Basic Income Guarantees Would ‘Warehouse’ Poor, Not Propel Them

Basic Income Guarantees Would ‘Warehouse’ Poor, Not Propel Them

As Americans struggle to recover from a deep recession fueled by the COVID-19 crisis, and respond in horror to the violence in many communities following the death of George Floyd, economic inequality and lack of opportunity have risen to the top of the political discussion.

Liberal voices like House Speaker Nancy Pelosi and former presidential candidate Andrew Yang are pushing universal basic income as a way to boost incomes, especially in economically-depressed urban areas. Basic income would, depending on the specifics, send people a check for up to $1,000 to essentially stay home and do nothing. Yang’s plan would cost an estimated $2.8 trillion.

Universal basic income is “fool’s gold” for those whose families have been stuck in poverty for generations and want to get a good-paying job and provide a better quality of life for their loved ones.

Growing up as a young man in a life of extreme poverty, I know firsthand the false promise of schemes like universal basic income.

My family and I lived in rural Texas outside Fort Worth in a single-wide trailer.
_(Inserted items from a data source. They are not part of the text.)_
Organism: Mus musculus
Source: Enrichr library RNAseq Automatic GEO Signatures Mouse
Set type: genes differentially expressed between conditions of a GEO RNA-seq study

Up-regulated or higher (250):
Grp Abca7 AC149090.1 Adra2b AI429214 AI593442 Aim2 Angptl3 Apcdd1 Aph1a Apol9a Atp1a1 Avil AW822252 B9d1 BC094916 Bdh1 Bnip3 C1qa C1qb C1qc Casp6 Ccl2 Ccl3 Ccl6
Ccl7 Ccl8 Ccl9 Cd4 Cd48 Cd53 Cd68 Cd69 Cdv3 Ceacam2 Cfp Chn2 Clec4a2 Clec4b1 Clec4g Cma1 Cntfr Copg2 Cpa3 Creg2 Csnk2a1 CT868723.1 Ctsc Cxcl13 Cyp7b1
Cyria Daam1 Daam2 Dapl1 Dck Dcp2 Ddc Ddx23 Dhtkd1 Dmrta1 Dnase1l2 Dpt Drp2 Dram2 DUSP13 Dyrk1a Edaradd Edil3 Egln3 Ehd3 Eif2ak2 Eif4a-ps4 Eif4a1 Elapor2 Emd
Epm2a Etf1 Ezh2 Fam163a Fanci Fastkd1 Fbxl14 Fcer1g Fcgr1 Fcgr2b Fcgr3 Frmd7 Galc Gata5 Gch1 Gimap7 Gldc Gm10171 GM10715 GM10718 GM10719 GM10800 Gm12669 Gm14017 Gm17641
Gm2541 Gm45208 Gm7609 Gm8797 Gm9761 Gpat2 Gprin3 Greb1l H2bc27 Hand2 Hdhd5 Hif3a Hmox1 Hs3st3b1 Hspa1a Hspa1b Htr3a Ifi206 Ifi209 Igha Igkc Iigp1c Il15 Il17rb Il1rl1
Inhbb Jchain Kat2b Kcnab2 Kctd12 Kdelr1 Kdm4a Lgals3bp Limk1 Lpin2 Lrrc4 Lrrn3 Lrrtm3 Lsm14b Lyz2 Marveld2 Max Mdfi Mitf Mpst Mrgprb1 Mrpl23 Ms4a6b Ms4a6c Ms4a6d
Mtss1 Mx1 Nfam1 Nfe2 Nkain1 Npc2 Npm3 Npr3 Ear2 Nr4a1 Nxph4 Ocln Pacsin1 Pcdhb5 Pdap1 Pex5l Pf4 Pilra Pla2g12a Polb Pon2 Ppp1r17 Ppp1r9a Prokr1 Prpf19
Prr29 Prrt2 Prrt4 Psenen-ps Qpct Rab3il1 Rab5c Racgap1 Raly Rassf8 Rbl1 Retreg3 Rraga Rtl5 Scart1 Scin Sdcbp2 Sele Selenot Sema4b Serinc2 Serpina3i Serpinb9b Sgk3 Sit1
Slc12a8 Slc1a3 Slc2a2 Slc40a1 Slc66a2 Slc8a1 Slc8a3 Slfn1 Snrpd3 Sp100 Sp110 Spag5 Spock1 St3gal3 Stk32c Stmnd1 Susd1 Syncrip Sytl3 Taf9 Tatdn2 Tbx20 Tbxas1 Tcf7 Tex30
Tlcd3a Tmem106a Tmem71 Trac Trappc10 Trbc1 Trmo Trpc2 Tusc3 Tvp23b Tyro3 Ube4a Ush1c Utp4 Vapb Vsig4 Wdr82 Wfdc17 Wnk4 Wnt2 Wnt7a Zfp941 Zfp97 Zfp987 Zswim6

Down-regulated or lower (250):
1600029O15Rik 2200002D01Rik A530016L24Rik Acad10 Acat3 Adamtsl1 Adcy2 Adcy3 Akap12 Amd-ps3 Angpt4 Angptl4 Aqp5 Baiap2l1 Baz1b Bmp6 Brme1 Cc2d1b Ccdc149 Ccdc60 Cd164l2 Cda Cebpb Cela1 Cep120
Cep131 Cgref1 Chrna7 Chtf18 CK137956 Clca2 Cldn5 Clec1a Clstn1 Cnksr3 Col23a1 Crabp2 Crlf1 Crocc Csgalnact1 Cutal D6Ertd527e Dact1 Ddit4l Dkk2 Dop1b Drd1 Dsc3 Dusp14 Ect2l
Efemp2 Lbp Enpp1 Epb41l1 Ercc4 Ern1 Fam110b Fam217a Fblim1 Fbxo32 Fhip2a Flt4 Fndc1 Foxc1 Foxc2 Foxp2 Frmpd4 Fut4 Gab2 Gdpd5 Gja4 Gjb4 Gjc2 Gkn3 Gli2
Gm13889 Gm15772 Gm15801 Gm17084 Gm20403 Gm20695 Gm21983 Gm6612 Gm7887 Gm8741 Gm8783 Gm904 Gna14 Gpbar1 Gpha2 Gpr150 Gramd2a Gxylt2 H2ac18 H2bc21 Hand1 Has1 Hcar1 Heatr5a Heyl
Hivep1 Hyi Il16 Impdh2-ps Irag1 Itgb5 Jph3 Kcne4 Kctd15 Kif7 Kng2 Krt14 Lancl3 Lefty1 Lepr Lgr6 Tbx1 Lmcd1 Lrg1 Ltbp1 Lurap1l Ly6k Lypd2 Maff Magee1
Magi1 Map4 Matcap2 Mboat1 Mcam Mcf2l Med13l Mef2c Mmrn1 Mmrn2 Mrpl27-ps Mtcl3 Mtss2 Myh10 Myo10 Myo1e Nacc2 Ncald Nectin2 Nes Nhsl2 Nos1ap Npy4r Nrip1 Nrsn1
Nrxn2 Numa1 Nup214 Nupr2 Osbpl3 Pald1 Pard3 Pcdhga9 Pde2a Pdzk1ip1 Peak1 Peli3 Pex26 Pgam1-ps2 Pigyl Pik3r2 Plcb1 Plekhd1 Plekhm3 Plekho2 Plxnb2 Pnck Ppp1r12b Prex2 Prickle1
Prickle2 Prkcz Psen2 Ptpn14 Ptprs Tns1 Rapgef5 Rasa4 Rassf3 Reln Rnf167 Robo4 Rora RP23-108H19.3 Rpl17-ps5 Rps12-ps9 Rps2-ps6 Rps27 Rubcn Rundc1 Samd4 Scn1a Sec14l1 Sec61g Sema6b
Serpine2 Shisa3 Slc45a3 Slc6a15 Smad1 Smarca2 Smtn Sntb1 Sphk1 Spint2 Sprr2a2 Spsb1 Spsb2 Ssc4d Stra6 Stum Synm Synpo Synpo2 Tbc1d5 Tert Tgfbr3 Tgm2 Thsd7a Tiam1
Tlr12 Tlx2 Tmem255b Tmem88 Tmsb15b1 Tnc Tnfrsf11b Tnk2 Tns2 Trim58 Trp53i11 Ttc28 Uaca Unc119 Usp43 Vmac Vtn Wscd1 Xpc Zbtb11 Zfp109 Zfp114 Zfp423 Zfp786 Zfp809

Set: Acvr1 Nfatc1Cre Aortic Months GSE122106 1
Study: GSE122106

My grandfather made just enough money to qualify for every government assistance program you can imagine, from food stamps and welfare to free government cheese and Medicaid.

If you had given my family an extra $1,000 a month, this would not have done anything to lift us out of poverty. This extra cash would not have moved us up the economic ladder or closed the income gap. It wouldn’t have empowered us to buy a home, move into a neighborhood with better schools, or pay for college.

At best, basic income would have provided us with a few extra dollars to pay the overdue bills, or enabled us to eat a little better than the mayonnaise sandwiches we ate at the end of the month when dollars were stretched thin waiting for the next government check to arrive.

Yes, an extra $1,000 a month might have made my family a little more comfortable in poverty, but it would have been gradually eaten away by rising costs of living and taxes. And my grandparents would have still died poor, as universal basic income doesn’t give people the economic incentive or skills needed to get a better-paying job and a ticket to a better life.

Universal basic income as a program doesn’t try to make our economy and our workers more competitive in the global economy. All it does is pay people so that they don’t even have to try.

Basic income continues the trend – as evidenced by the expanded COVID-19 unemployment benefits that pay many Americans more money to stay at home than they would make working – of politicians like Pelosi enacting subsidies rather than solutions.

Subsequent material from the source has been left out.